|
|
|
Inicio
|
|
Escrito por Moisés Lameiro
|
|
lunes, 22 de octubre de 2007 |
|
Gracias a nuestra gran Luna, que nos estabiliza, el eje de rotación de la Tierra siempre está inclinado en aproximadamente 23 grados. La inclinación de Marte, sin embargo, puede variar tanto como 10 grados a partir de sus 25 grados actuales. Estos cambios tan acusados causan grandes variaciones en la cantidad de luz del Sol que alcanza diferentes partes de Marte, por lo que inmensas cantidades de hielo se desplazan entre los polos y el resto del planeta cada 120.000 años. Esos tambaleos provocan eras glaciales que son mucho más severas que las desatadas en la Tierra. Un enigma sobre tales eras en Marte podría quedar explicado por una nueva teoría.
En el siglo XIX, se descubrió que la Tierra ha experimentado eras glaciales. En los últimos años, sondas espaciales han descubierto que Marte también, y con un enigma que no ha sido fácil de explicar: ha perdurado más hielo lejos de los casquetes polares que lo esperado. Se piensa ahora que lo que queda es una combinación del hielo viejo de la última gran glaciación y el hielo más joven que se formó después por un mecanismo del todo diferente al responsable de la formación de hielo en la Tierra.
La nueva teoría del astrónomo Norbert Schorghofer de la Universidad de Hawai aporta una perspectiva esclarecedora sobre las vicisitudes de las inmensas áreas ricas en hielo, que una vez constituyeron gran parte de la superficie de Marte. Hace alrededor de 4 ó 5 millones de años, los hielos se acumularon por extensas nevadas fuera de los casquetes polares marcianos. La nueva teoría describe lo que le pasó a este hielo cuando el eje de rotación de Marte continuó oscilando.
La temperatura de la superficie y la humedad atmosférica cambiaron debido a la variación en la incidencia de la luz solar.
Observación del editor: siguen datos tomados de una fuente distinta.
Reaction sequence 6:
(1) L-Aspartate => 4-Phospho-L-aspartate. Reaction R00480 (C5Q96_00630), as in step 1 of reaction sequence 1.
(2) 4-Phospho-L-aspartate => L-Aspartate 4-semialdehyde. Reaction R02291 (C5Q96_00625), as in step 2 of reaction sequence 1.
(3) L-Aspartate 4-semialdehyde => (2S,4S)-4-Hydroxy-2,3,4,5-tetrahydrodipicolinate. Reaction R10147. No gene of this genome is placed on this step.
(4) (2S,4S)-4-Hydroxy-2,3,4,5-tetrahydrodipicolinate => 2,3,4,5-Tetrahydrodipicolinate. 2,3,4,5-Tetrahydrodipicolinate + NAD+ + H2O <=> (2S,4S)-4-Hydroxy-2,3,4,5-tetrahydrodipicolinate + NADH + H+ (R04198, EC 1.17.1.8). Catalysed by 4-hydroxy-tetrahydrodipicolinate reductase: C5Q96_01510. Alternatively: 2,3,4,5-Tetrahydrodipicolinate + NADP+ + H2O <=> (2S,4S)-4-Hydroxy-2,3,4,5-tetrahydrodipicolinate + NADPH + H+ (R04199, EC 1.17.1.8). Catalysed by 4-hydroxy-tetrahydrodipicolinate reductase: C5Q96_01510.
(5) 2,3,4,5-Tetrahydrodipicolinate => L-2-Amino-6-oxoheptanedioate. L-2-Amino-6-oxoheptanedioate <=> 2,3,4,5-Tetrahydrodipicolinate + H2O (R04336). Non-enzymatic.
(6) L-2-Amino-6-oxoheptanedioate => meso-2,6-Diaminoheptanedioate. Reaction R02755. No gene of this genome is placed on this step.
(7) meso-2,6-Diaminoheptanedioate => L-Lysine. Reaction R00451. No gene of this genome is placed on this step.

Reaction sequence 7:
(1) D-Fructose 6-phosphate + D-Glyceraldehyde 3-phosphate <=> D-Erythrose 4-phosphate + D-Xylulose 5-phosphate (R01067, EC 2.2.1.1). Catalysed by transketolase: C5Q96_00485, C5Q96_00490.
(2) D-Erythrose 4-phosphate + D-Fructose 6-phosphate <=> Sedoheptulose 7-phosphate + D-Glyceraldehyde 3-phosphate. Reaction R08575. No gene of this genome is placed on this step.
(3) Sedoheptulose 7-phosphate + D-Glyceraldehyde 3-phosphate <=> D-Ribose 5-phosphate + D-Xylulose 5-phosphate (R01641, EC 2.2.1.1). Catalysed by transketolase: C5Q96_00485, C5Q96_00490.
(4) D-Xylulose 5-phosphate <=> D-Ribulose 5-phosphate. D-Ribulose 5-phosphate <=> D-Xylulose 5-phosphate (R01529, EC 5.1.3.1). Catalysed by ribulose-phosphate 3-epimerase: C5Q96_02870.
(5) D-Ribulose 5-phosphate <=> D-Ribose 5-phosphate. D-Ribose 5-phosphate <=> D-Ribulose 5-phosphate (R01056, EC 5.3.1.6). Catalysed by ribose 5-phosphate isomerase B: rpiB (C5Q96_07315).

Reaction sequence 8:
(1) L-Methionine => S-Adenosyl-L-methionine. Orthophosphate + Diphosphate + S-Adenosyl-L-methionine <=> ATP + L-Methionine + H2O (R00177, EC 2.5.1.6). Catalysed by S-adenosylmethionine synthetase: C5Q96_01490.
(2) S-Adenosyl-L-methionine => S-Adenosyl-L-homocysteine. Reaction R10404. No gene of this genome is placed on this step.
(3) S-Adenosyl-L-homocysteine => S-Ribosyl-L-homocysteine. S-Adenosyl-L-homocysteine + H2O <=> S-Ribosyl-L-homocysteine + Adenine (R00194, EC 3.2.2.9). Catalysed by adenosylhomocysteine nucleosidase: C5Q96_00045.
(4) S-Ribosyl-L-homocysteine => L-Homocysteine. S-Ribosyl-L-homocysteine <=> (S)-4,5-Dihydroxypentane-2,3-dione + L-Homocysteine (R01291, EC 4.4.1.21). Catalysed by S-ribosylhomocysteine lyase: C5Q96_00040.
(5) L-Homocysteine => L-Cystathionine. Reaction R10305. No gene of this genome is placed on this step.
(6) L-Cystathionine => L-Cysteine. Reaction R01001. No gene of this genome is placed on this step.

Reaction sequence 9:
(1) Chorismate <=> Prephenate (R01715, EC 5.4.99.5). Catalysed by chorismate mutase: C5Q96_00645.
(2) Prephenate => Phenylpyruvate. Reaction R01373. No gene of this genome is placed on this step.
(3) Phenylpyruvate => L-Phenylalanine. L-Phenylalanine + 2-Oxoglutarate <=> Phenylpyruvate + L-Glutamate (R00694, EC 2.6.1.1, 2.6.1.57, 2.6.1.9). Catalysed by aspartate aminotransferase: C5Q96_05605; histidinol-phosphate aminotransferase: C5Q96_05905; aromatic-amino-acid transaminase: C5Q96_00430; aspartate aminotransferase: C5Q96_00035, C5Q96_04700.

Further reactions:
* N-Succinyl-LL-2,6-diaminoheptanedioate => LL-2,6-Diaminoheptanedioate. N-Succinyl-LL-2,6-diaminoheptanedioate + H2O <=> Succinate + LL-2,6-Diaminoheptanedioate (R02734, EC 3.5.1.18). Catalysed by succinyl-diaminopimelate desuccinylase: C5Q96_01125.
* L-Homoserine => O-Succinyl-L-homoserine. Succinyl-CoA + L-Homoserine <=> CoA + O-Succinyl-L-homoserine (R01777, EC 2.3.1.46). Catalysed by homoserine O-succinyltransferase/O-acetyltransferase: C5Q96_01260.
* Phosphoenolpyruvate + D-Erythrose 4-phosphate => 2-Dehydro-3-deoxy-D-arabino-heptonate 7-phosphate. Phosphoenolpyruvate + D-Erythrose 4-phosphate + H2O <=> 2-Dehydro-3-deoxy-D-arabino-heptonate 7-phosphate + Orthophosphate (R01826, EC 2.5.1.54). Catalysed by 3-deoxy-7-phosphoheptulonate synthase: aroF (C5Q96_05630).
* 3-Dehydroquinate => 3-Dehydroshikimate. 3-Dehydroquinate <=> 3-Dehydroshikimate + H2O (R03084, EC 4.2.1.10). Catalysed by 3-dehydroquinate dehydratase I: C5Q96_07135.
* 5-O-(1-Carboxyvinyl)-3-phosphoshikimate => Chorismate. 5-O-(1-Carboxyvinyl)-3-phosphoshikimate <=> Chorismate + Orthophosphate (R01714, EC 4.2.3.5). Catalysed by chorismate synthase: C5Q96_04710.
* Indoleglycerol phosphate => L-Tryptophan. L-Serine + Indoleglycerol phosphate <=> L-Tryptophan + D-Glyceraldehyde 3-phosphate + H2O (R02722, EC 4.2.1.20). Catalysed by tryptophan synthase beta chain: C5Q96_02120.
* D-Fructose 1,6-bisphosphate <=> D-Glyceraldehyde 3-phosphate. D-Fructose 1,6-bisphosphate <=> Glycerone phosphate + D-Glyceraldehyde 3-phosphate (R01068, EC 4.1.2.13). Catalysed by fructose-bisphosphate aldolase, class II: C5Q96_00905, fba (C5Q96_01220).
* (S)-1-Pyrroline-5-carboxylate => L-Proline. L-Proline + NADP+ <=> (S)-1-Pyrroline-5-carboxylate + NADPH + H+ (R01251, EC 1.5.1.2). Catalysed by pyrroline-5-carboxylate reductase: C5Q96_03635.
* 3-(4-Hydroxyphenyl)pyruvate => L-Tyrosine. L-Tyrosine + 2-Oxoglutarate <=> 3-(4-Hydroxyphenyl)pyruvate + L-Glutamate (R00734, EC 2.6.1.1, 2.6.1.57, 2.6.1.9). Catalysed by aspartate aminotransferase: C5Q96_05605; histidinol-phosphate aminotransferase: C5Q96_05905; aromatic-amino-acid transaminase: C5Q96_00430; aspartate aminotransferase: C5Q96_00035, C5Q96_04700.
* Prephenate => L-Arogenate. Oxaloacetate + L-Arogenate <=> L-Aspartate + Prephenate (R01731, EC 2.6.1.57). Catalysed by aromatic-amino-acid transaminase: C5Q96_00430.
* D-Ribose 5-phosphate => 5-Phospho-alpha-D-ribose 1-diphosphate. ATP + D-Ribose 5-phosphate <=> AMP + 5-Phospho-alpha-D-ribose 1-diphosphate (R01049, EC 2.7.6.1). Catalysed by ribose-phosphate pyrophosphokinase: C5Q96_01780, C5Q96_02130.
* 3-(Imidazol-4-yl)-2-oxopropyl phosphate => L-Histidinol phosphate. L-Histidinol phosphate + 2-Oxoglutarate <=> 3-(Imidazol-4-yl)-2-oxopropyl phosphate + L-Glutamate (R03243, EC 2.6.1.9). Catalysed by histidinol-phosphate aminotransferase: C5Q96_05905.
* L-Aspartate <=> Oxaloacetate. L-Aspartate + 2-Oxoglutarate <=> Oxaloacetate + L-Glutamate (R00355, EC 2.6.1.1). Catalysed by aspartate aminotransferase: C5Q96_05605; aspartate aminotransferase: C5Q96_00035, C5Q96_04700.
* L-Aspartate => L-Asparagine. ATP + L-Aspartate + Ammonia <=> AMP + Diphosphate + L-Asparagine (R00483, EC 6.3.1.1). Catalysed by aspartate--ammonia ligase: C5Q96_02915.
* L-Glutamate => L-Glutamine. ATP + L-Glutamate + Ammonia <=> ADP + Orthophosphate + L-Glutamine (R00253, EC 6.3.1.2). Catalysed by glutamine synthetase: C5Q96_08130.
* L-Glutamine => L-Glutamate. 2 L-Glutamate + NADP+ <=> L-Glutamine + 2-Oxoglutarate + NADPH + H+ (R00114, EC 1.4.1.13). Catalysed by glutamate synthase (NADPH) small chain: gltA (C5Q96_03660).
* L-Threonine <=> Glycine. L-Threonine <=> Glycine + Acetaldehyde (R00751, EC 4.1.2.48). Catalysed by threonine aldolase: C5Q96_03900.
* Glycine <=> L-Serine. 5,10-Methylenetetrahydrofolate + Glycine + H2O <=> Tetrahydrofolate + L-Serine (R00945, EC 2.1.2.1). Catalysed by glycine hydroxymethyltransferase: glyA (C5Q96_03910).
* (S)-1-Pyrroline-5-carboxylate => L-Proline. L-Proline + NAD+ <=> (S)-1-Pyrroline-5-carboxylate + NADH + H+ (R01248, EC 1.5.1.2). Catalysed by pyrroline-5-carboxylate reductase: C5Q96_03635.
* O-Phospho-L-serine => L-Cysteine. O-Phospho-L-serine + Hydrogen sulfide <=> L-Cysteine + Orthophosphate (R07274, EC 2.5.1.47). Catalysed by cysteine synthase: cysK.

The pathway described above: Biosynthesis of amino acids - Mogibacterium diversum
KEGG pathway mdv01230
Class: Pathway map

Modules complete in this genome:
* Serine biosynthesis, glycerate-3P => serine (M00020)
* Cysteine biosynthesis, serine => cysteine (M00021)
* Citrate cycle, first carbon oxidation, oxaloacetate => 2-oxoglutarate (M00010)
* PRPP biosynthesis, ribose-5P => PRPP (M00005)
* Threonine biosynthesis, aspartate => homoserine => threonine (M00018)
One subsystem of V (opencobra/cobratoolbox), a genome-scale metabolic model of Homo sapiens: 27 reactions and 33 genes.

reaction | equation | compartment | EC | gene rule | PMID
acetyl-CoA hydrolase | Acetyl-CoA + H2O => Acetate + CoA + H+ | cytosol | - | ACOT12 | -
acetone monooxygenase | Acetone + H+ + NADPH + O2 => Acetol + H2O + NADP+ | cytosol | - | CYP2E1 | -
acetol monooxygenase | Acetol + H+ + NADPH + O2 => 2 H2O + Methylglyoxal + NADP+ | cytosol | - | CYP2E1 | -
aldose reductase (methylglyoxal) | H+ + Methylglyoxal + NADPH => Acetol + NADP+ | cytosol | 1.1.1, 1.1.1.- | (AKR1A1) or (AKR7A2) or (AKR1A1) or (AKR1B1) | -
aldose reductase (acetol) | Acetol + H+ + NADPH => (S)-Propane-1,2-diol + NADP+ | cytosol | - | (AKR1A1) or (AKR7A2) or (AKR1A1) or (AKR1B1) | -
alcohol dehydrogenase (L-1,2-propanediol) | (S)-Propane-1,2-diol + NAD+ => H+ + L-Lactaldehyde + NADH | cytosol | - | (ADH4) or (PTGR3) or (ADH7) or (ADH1C) or (ADH1B) or (ADH1B and ADH1A) or (ADHFE1) or (ADH1B and ADH1C) or (ADH1A) or (ADH6) or (ADH1C and ADH1A) or (PTGR3) or (ADH5) | -
alcohol dehydrogenase (L-lactaldehyde) | L-Lactaldehyde + NAD+ => H+ + Methylglyoxal + NADH | cytosol | 1.1.1.21, 1.1.1.6, 1.1.1.78 | (ADH1C) or (ADHFE1) or (ADH1C and ADH1A) or (ADH4) or (ADH6) or (PTGR3) or (ADH1B and ADH1A) or (ADH5) or (ADH1A) or (ADH1B) or (PTGR3) or (ADH7) or (ADH1B and ADH1C) | -
D-lactaldehyde dehydrogenase | D-Lactaldehyde + NADP+ <=> H+ + Methylglyoxal + NADPH | cytosol | - | GRHPR | -
D-Lactaldehyde:NADP+ 1-oxidoreductase | H+ + Methylglyoxal + NADPH => D-Lactaldehyde + NADP+ | cytosol | - | (AKR1A1) or (AKR7A2) or (AKR1A1) or (AKR1B1) | -
alcohol dehydrogenase (D-lactaldehyde) | D-Lactaldehyde + NAD+ => H+ + Methylglyoxal + NADH | cytosol | - | (ADH1C) or (ADHFE1) or (ADH1C and ADH1A) or (ADH4) or (ADH6) or (PTGR3) or (ADH1B and ADH1A) or (ADH5) or (ADH1A) or (ADH1B) or (PTGR3) or (ADH7) or (ADH1B and ADH1C) | -
D-Lactaldehyde:NAD+ 1-oxidoreductase | H+ + Methylglyoxal + NADH => D-Lactaldehyde + NAD+ | cytosol | 1.1.1.78, 1.1.1.79 | AKR7A2 | -
D-Lactaldehyde:NAD+ oxidoreductase (glutathione-formylating) | Reduced glutathione + D-Lactaldehyde + NAD+ <=> H+ + (R)-S-Lactoylglutathione + NADH | cytosol | - | ADH5 | -
hydroxyacylglutathione hydrolase | H2O + (R)-S-Lactoylglutathione => Reduced glutathione + H+ + D-Lactate | cytosol | 3.1.2.6 | (HAGH) or (HAGHL) or (HAGHL) | -
lactoylglutathione lyase | Reduced glutathione + Methylglyoxal => (R)-S-Lactoylglutathione | cytosol | 4.4.1.5 | GLO1 | -
D-lactate dehydrogenase | D-Lactate + NAD+ <=> H+ + NADH + Pyruvate | cytosol | 1.1.1.28 | (LDHD) or (LDHD) | -
lactaldehyde dehydrogenase | H2O + D-Lactaldehyde + NAD+ => 2 H+ + D-Lactate + NADH | cytosol | 1.2.1.23, 1.2.1.3 | (ALDH3A1) or (ALDH9A1) or (ALDH1A2) or (ALDH3A2) or (ALDH3B2) or (ALDH1A2) or (ALDH3B1) or (ALDH1A1) or (ALDH1A2) or (ALDH7A1) or (ALDH1A3) | -
Propane-1,2-diol:NAD+ 1-oxidoreductase | H+ + D-Lactaldehyde + NADH => (R)-Propane-1,2-diol + NAD+ | cytosol | - | AKR7A2 | -
alcohol dehydrogenase (D-1,2-propanediol) | (R)-Propane-1,2-diol + NAD+ => H+ + D-Lactaldehyde + NADH | cytosol | 1.1.1.77 | (ADH1B and ADH1C) or (ADH7) or (PTGR3) or (ADH1C) or (ADH5) or (ADH1B and ADH1A) or (ADH1A) or (ADH4) or (ADHFE1) or (PTGR3) or (ADH1C and ADH1A) or (ADH6) or (ADH1B) | -
Propane-1,2-diol:NADP+ 1-oxidoreductase | H+ + D-Lactaldehyde + NADPH => (R)-Propane-1,2-diol + NADP+ | cytosol | 1.1.1 | (AKR7A2) or (AKR1B1) or (AKR1A1) or (AKR1A1) | -
lactaldehyde dehydrogenase | H2O + L-Lactaldehyde + NAD+ => 2 H+ + L-Lactate + NADH | cytosol | 1.2.1.22 | (ALDH3A1) or (ALDH9A1) or (ALDH1A2) or (ALDH3A2) or (ALDH3B2) or (ALDH1A2) or (ALDH3B1) or (ALDH1A1) or (ALDH1A2) or (ALDH7A1) or (ALDH1A3) | -
L-Lactate dehydrogenase, cytosolic/mitochondrial | 2 Ferricytochrome c [mitochondrion] + L-Lactate [cytosol] => 2 Ferrocytochrome C [mitochondrion] + 2 H+ [cytosol] + Pyruvate [cytosol] | several | - | CYB5D1 | -
malic enzyme (NAD), mitochondrial | L-Malate + NAD+ => CO2 + NADH + Pyruvate | mitochondrion | 1.1.1.38, 1.1.1.39 | ME2 | -
pyruvate carboxylase | ATP + Bicarbonate + Pyruvate => ADP + H+ + Oxaloacetate + Phosphate | mitochondrion | 6.4.1.1 | (PC) or (PC) | -
malic enzyme (NADP) | L-Malate + NADP+ => CO2 + NADPH + Pyruvate | cytosol | 1.1.1.40 | ME1 | -
malic enzyme (NADP), mitochondrial | L-Malate + NADP+ => CO2 + NADPH + Pyruvate | mitochondrion | 1.1.1.40 | (ME2) or (ME3) | -
methylglyoxal synthase | Dihydroxyacetone phosphate => Methylglyoxal + Phosphate | cytosol | 4.2.3.3 | - | -
methyglyoxylate synthase 2 (from g3p) | Glyceraldehyde 3-phosphate => Methylglyoxal + Phosphate | cytosol | - | - | -

Genes: ACOT12, CYP2E1, ADH1B, ADH1C, ADH7, PTGR3, ADH5, ADH1A, ADH4, ADHFE1, ADH6, AKR1A1, AKR7A2, AKR1B1, HAGH, HAGHL, GRHPR, ALDH3A1, ALDH9A1, ALDH1A2, ALDH3A2, ALDH3B2, ALDH3B1, ALDH1A1, ALDH7A1, ALDH1A3, LDHD, GLO1, CYB5D1, ME2, ME1, ME3, PC

Subsystem: Pyruvate Metabolism
One subsystem of Turicibacter_0 (cgj-tang/MAMBO_MCMC_run), a genome-scale metabolic model of an organism or community that the file does not name: 9 reactions and 12 genes.
The model file names no subsystems; reactions are grouped by the subsystem or pathway that their identifiers have in BiGG, VMH, KEGG or MetaCyc.

1. rxn03012, EC 3.5.99.-
   L-2-Amino-6-oxopimelate -> H2O + H+ + tetrahydrodipicolinate  (cytosol_0)
   Genes: unknown gene

2. Acetyl-CoA:L-2,3,4,5-tetrahydrodipicolinate N2-acetyltransferase, EC 2.3.1.89
   H2O + Acetyl-CoA + tetrahydrodipicolinate <-> CoA + L-2-Acetamido-6-oxopimelate  (cytosol_0)
   Genes: kb|g.3046.peg.967

3. Acetyl-L,L-diaminopimelate aminotransferase, EC 2.6.1.-
   L-Glutamate + L-2-Acetamido-6-oxopimelate -> 2-Oxoglutarate + N-acetyl-LL-2,6-diaminopimelate  (cytosol_0)
   Genes: unknown gene

4. N6-Acetyl-LL-2,6-diaminoheptanedioate amidohydrolase, EC 3.5.1.47
   H2O + N-acetyl-LL-2,6-diaminopimelate <-> Acetate + LL-2,6-Diaminopimelate  (cytosol_0)
   Genes: kb|g.3046.peg.183

5. LL-2,6-Diaminoheptanedioate 2-epimerase, EC 5.1.1.7
   LL-2,6-Diaminopimelate <-> meso-2,6-Diaminopimelate  (cytosol_0)
   Genes: kb|g.3046.peg.2617

6. UDP-N-acetylmuramoyl-L-alanyl-D-glutamate:meso-2,6-, EC 6.3.2.13
   ATP + meso-2,6-Diaminopimelate + UDP-N-acetylmuramoyl-L-alanyl-D-glutamate -> ADP + Phosphate + H+ + UDP-N-acetylmuramoyl-L-alanyl-D-gamma-glutamyl-meso-2-6-diaminopimelate  (cytosol_0)
   Genes: (kb|g.3046.peg.1882) or (kb|g.3046.peg.435)

7. UDP-N-acetylmuramoyl-L-alanyl-D-glutamyl-meso-2,6-, EC 6.3.2.10, 6.3.2.15
   ATP + Ala-Ala + UDP-N-acetylmuramoyl-L-alanyl-D-gamma-glutamyl-meso-2-6-diaminopimelate -> ADP + Phosphate + H+ + UDP-N-acetylmuramoyl-L-alanyl-D-glutamyl-6-carboxy-L-lysyl-D-alanyl- D-alanine  (cytosol_0)
   Genes: (kb|g.3046.peg.152) or (kb|g.3046.peg.567) or (kb|g.3046.peg.1095) or (kb|g.3046.peg.1276)

8. meso-2,6-Diaminoheptanedioate carboxy-lyase, EC 4.1.1.20
   H+ + meso-2,6-Diaminopimelate -> CO2 + L-Lysine  (cytosol_0)
   Genes: kb|g.3046.peg.902

9. 2,3,4,5-Tetrahydrodipicolinate:NADP+ oxidoreductase, EC 1.3.1.26
   NADP + tetrahydrodipicolinate <-> NADPH + H+ + Dihydrodipicolinate  (cytosol_0)
   Genes: (kb|g.3046.peg.1273) or (kb|g.3046.peg.868)

Genes: kb|g.3046.peg.152, kb|g.3046.peg.567, kb|g.3046.peg.1095, kb|g.3046.peg.1276, kb|g.3046.peg.2617, kb|g.3046.peg.1882, kb|g.3046.peg.435, kb|g.3046.peg.902, kb|g.3046.peg.183, kb|g.3046.peg.967, kb|g.3046.peg.1273, kb|g.3046.peg.868

Subsystem: Lysine biosynthesis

Cuando el clima se volvió seco, los hielos retrocedieron a una mayor profundidad o desaparecieron por completo excepto en las latitudes más altas. El polvo contenido en el hielo en retirada acabó cubriendo al hielo restante, haciendo que éste ya no resultase visible en la superficie.
Se ha detectado tanta cantidad de este hielo subterráneo, que se ha considerado que su único origen creíble es a partir de nevadas masivas. Sin embargo, la teoría de Schorghofer sugiere que mucho de ese hielo de las nevadas se ha perdido posteriormente al pasar a la atmósfera. Y que ha sido reemplazado por una nueva capa de hielo, formada no como consecuencia de nevadas, ya que el clima se había vuelto menos húmedo, sino por la difusión de vapor de agua hacia el suelo. El vapor atmosférico puede congelarse dentro de la tierra.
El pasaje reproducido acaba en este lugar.